The pandemic has taught them lessons that they don’t — and really can’t — teach you in nursing school.
"You get more comfortable with how to speak with the families,'' Campbell said. "That’s something you learn in your career as you encounter death more. What do you do to comfort them? Sometimes it’s just silence. You just kind of feel it out. But, definitely, I was far more uncomfortable at the beginning of my career 10 years ago than I would be now.
"But it’s never less emotional.''
How could it be? Few of us have jobs that take us so close to something so profound. And something so profoundly sad.
Like being in the room when a husband and his wife say their final goodbyes.
"How do you know what to say?'' asked Campbell. "So much runs through your mind.
"The husband was not yet intubated but he said, ‘I want to talk to my wife for the last time because I know I’m not going to be alive off the ventilator.’ He was right. And we were frantically trying to get his wife on Facetime and she wasn’t answering.

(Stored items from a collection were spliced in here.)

Ascorbate and aldarate metabolism - Burkholderia pseudomallei MSHR511
KEGG pathway bpsm00053
Organism: Burkholderia pseudomallei MSHR511 (Prokaryotes > Bacteria > Betaproteobacteria > Burkholderia)
Class: Metabolism > Carbohydrate metabolism

Reactions
- UDP-glucose => UDP-glucuronate. UDP-glucose + H2O + 2 NAD+ <=> UDP-glucuronate + 2 NADH + 2 H+ (R00286, EC 1.1.1.22). Catalysed by UDPglucose 6-dehydrogenase: BBQ_792, BBQ_4299.
- L-Gulonate <=> L-Gulono-1,4-lactone. L-Gulono-1,4-lactone + H2O <=> L-Gulonate (R02933, EC 3.1.1.17). Catalysed by gluconolactonase: BBQ_3709.
- L-Galactose => L-Galactono-1,4-lactone. L-Galactose + NAD+ <=> L-Galactono-1,4-lactone + NADH + H+ (R07675, EC 1.1.1.122). Catalysed by D-threo-aldose 1-dehydrogenase: pld1 (BBQ_5407).
- D-Glucuronolactone <=> D-Glucarate. D-Glucuronolactone + NAD+ + 2 H2O <=> D-Glucarate + NADH + H+ (R02957, EC 1.2.1.3). Catalysed by aldehyde dehydrogenase (NAD+): BBQ_2427, BBQ_1421.
- 2,5-Dioxopentanoate <=> 2-Oxoglutarate. 2,5-Dioxopentanoate + NADP+ + H2O <=> 2-Oxoglutarate + NADPH + H+ (R00264, EC 1.2.1.26, 1.2.1.3). Catalysed by aldehyde dehydrogenase (NAD+): BBQ_2427, BBQ_1421; 2,5-dioxopentanoate dehydrogenase: BBQ_5870, BBQ_3710.
- 5-Dehydro-4-deoxy-D-glucarate <=> 2-Hydroxy-3-oxopropanoate + Pyruvate. 5-Dehydro-4-deoxy-D-glucarate <=> Pyruvate + 2-Hydroxy-3-oxopropanoate (R02754, EC 4.1.2.20). Catalysed by 2-dehydro-3-deoxyglucarate aldolase: garL (BBQ_3252).
- 2-Hydroxy-3-oxopropanoate + Pyruvate <=> 2-Dehydro-3-deoxy-D-glucarate (R03277, EC 4.1.2.20). Catalysed by 2-dehydro-3-deoxyglucarate aldolase: garL.
- L-Arabinono-1,4-lactone <=> L-Arabinonate. L-Arabinono-1,4-lactone + H2O <=> L-Arabinonate (R02526, EC 3.1.1.15). Catalysed by L-arabinonolactonase: BBQ_5368.
Further reactions:
* L-Glutamate <=> L-Glutamyl-tRNA(Glu). tRNA(Glu) + L-Glutamate + ATP <=> L-Glutamyl-tRNA(Glu) + Diphosphate + AMP (R05578, EC 6.1.1.17). Catalysed by glutamyl-tRNA synthetase: gltX (CGSHiEE_01680).
* Protoporphyrin <=> Heme. Protoporphyrin + Fe2+ <=> Heme + 2 H+ (R00310, EC 4.98.1.1). Catalysed by protoporphyrin/coproporphyrin ferrochelatase: CGSHiEE_06240.
* 2-Phosphoglycolate <=> Glycolate. 2-Phosphoglycolate + H2O <=> Glycolate + Orthophosphate (R01334, EC 3.1.3.18). Catalysed by phosphoglycolate phosphatase: CGSHiEE_00140.
* Hydrogen peroxide <=> Oxygen. 2 Hydrogen peroxide <=> Oxygen + 2 H2O (R00009, EC 1.11.1.6). Catalysed by catalase: eno (CGSHiEE_07335).
* Glycine <=> L-Serine. 5,10-Methylenetetrahydrofolate + Glycine + H2O <=> Tetrahydrofolate + L-Serine (R00945, EC 2.1.2.1). Catalysed by glycine hydroxymethyltransferase: CGSHiEE_07580.
* Hydroxypyruvate <=> D-Glycerate. D-Glycerate + NAD+ <=> Hydroxypyruvate + NADH + H+ (R01388, EC 1.1.1.29). Catalysed by glycerate dehydrogenase: CGSHiEE_05360.
* Glycine <=> Ammonia. Glycine + Tetrahydrofolate + NAD+ <=> 5,10-Methylenetetrahydrofolate + Ammonia + CO2 + NADH + H+ (R01221, EC 1.4.1.27). Catalysed by dihydrolipoyl dehydrogenase: CGSHiEE_03895.
* D-Mannose 6-phosphate <=> D-Mannose 1-phosphate (R01818, EC 5.4.2.8). Catalysed by phosphomannomutase: CGSHiEE_08405.
* Uroporphyrinogen III <=> Precorrin 2. 2 S-Adenosyl-L-methionine + Uroporphyrinogen III <=> 2 S-Adenosyl-L-homocysteine + Precorrin 2 (R03194, EC 2.1.1.107). Catalysed by uroporphyrin-III C-methyltransferase: CGSHiEE_01990.
* Anthraniloyl-CoA <=> 2-Methylquinolin-4-ol. Anthraniloyl-CoA + 2 Malonyl-CoA <=> 2-Methylquinolin-4-ol + 3 CO2 + 3 CoA (R12049, EC 2.3.1.-). Catalysed by acyl carrier protein: acpP (CGSHiEE_02515).
* Indoleglycerol phosphate <=> Indole. Indoleglycerol phosphate <=> Indole + D-Glyceraldehyde 3-phosphate (R02340, EC 4.2.1.20). Catalysed by tryptophan synthase alpha chain: CGSHiEE_04745; tryptophan synthase beta chain: CGSHiEE_04740.
* L-Methionine <=> S-Adenosyl-L-methionine. Orthophosphate + Diphosphate + S-Adenosyl-L-methionine <=> ATP + L-Methionine + H2O (R00177, EC 2.5.1.6). Catalysed by S-adenosylmethionine synthetase: CGSHiEE_06180.
* (S)-Malate <=> Oxaloacetate. (S)-Malate + NAD+ <=> Oxaloacetate + NADH + H+ (R00342, EC 1.1.1.37). Catalysed by malate dehydrogenase: CGSHiEE_05985.
* D-Glucose 1-phosphate <=> ADP-glucose. ATP + D-Glucose 1-phosphate <=> Diphosphate + ADP-glucose (R00948, EC 2.7.7.27). Catalysed by glucose-1-phosphate adenylyltransferase: glgC (CGSHiEE_04325).
* ADP-glucose <=> Amylose. ADP-glucose + Amylose <=> ADP + Amylose (R02421, EC 2.4.1.21). Catalysed by starch synthase: CGSHiEE_04330.
* L-Citrulline <=> N-(L-Arginino)succinate. ATP + L-Citrulline + L-Aspartate <=> AMP + Diphosphate + N-(L-Arginino)succinate (R01954, EC 6.3.4.5). Catalysed by argininosuccinate synthase: CGSHiEE_03415.
* N-(L-Arginino)succinate <=> L-Arginine. N-(L-Arginino)succinate <=> Fumarate + L-Arginine (R01086, EC 4.3.2.1). Catalysed by argininosuccinate lyase: CGSHiEE_08005.
* dTDP-glucose <=> dTDP-4-oxo-6-deoxy-D-glucose. dTDP-glucose <=> dTDP-4-oxo-6-deoxy-D-glucose + H2O (R06513, EC 4.2.1.46). Catalysed by dTDP-glucose 4,6-dehydratase: CGSHiEE_07665.
* L-Arogenate <=> L-Phenylalanine. L-Arogenate <=> L-Phenylalanine + H2O + CO2 (R00691, EC 4.2.1.51). Catalysed by chorismate mutase / prephenate dehydratase: CGSHiEE_06320.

"And he was decompensating very quickly. And they wanted to intubate him right away. But I’m like, ‘No. We need to get her.’ I’m calling the daughter to try to get her mother because I could feel it. And I knew how important that conversation was going to be. And, finally getting her on there, they just kept saying: ‘I love you. I love you. I love you. I wish I could be with you.’
"It’s very hard.''
A deeply personal piece of the pandemic.
All now part of Casey Hertello’s and Katlyn Campbell’s daily work.
It’s the kind of work that makes this part of their still-young careers something they will always carry with them.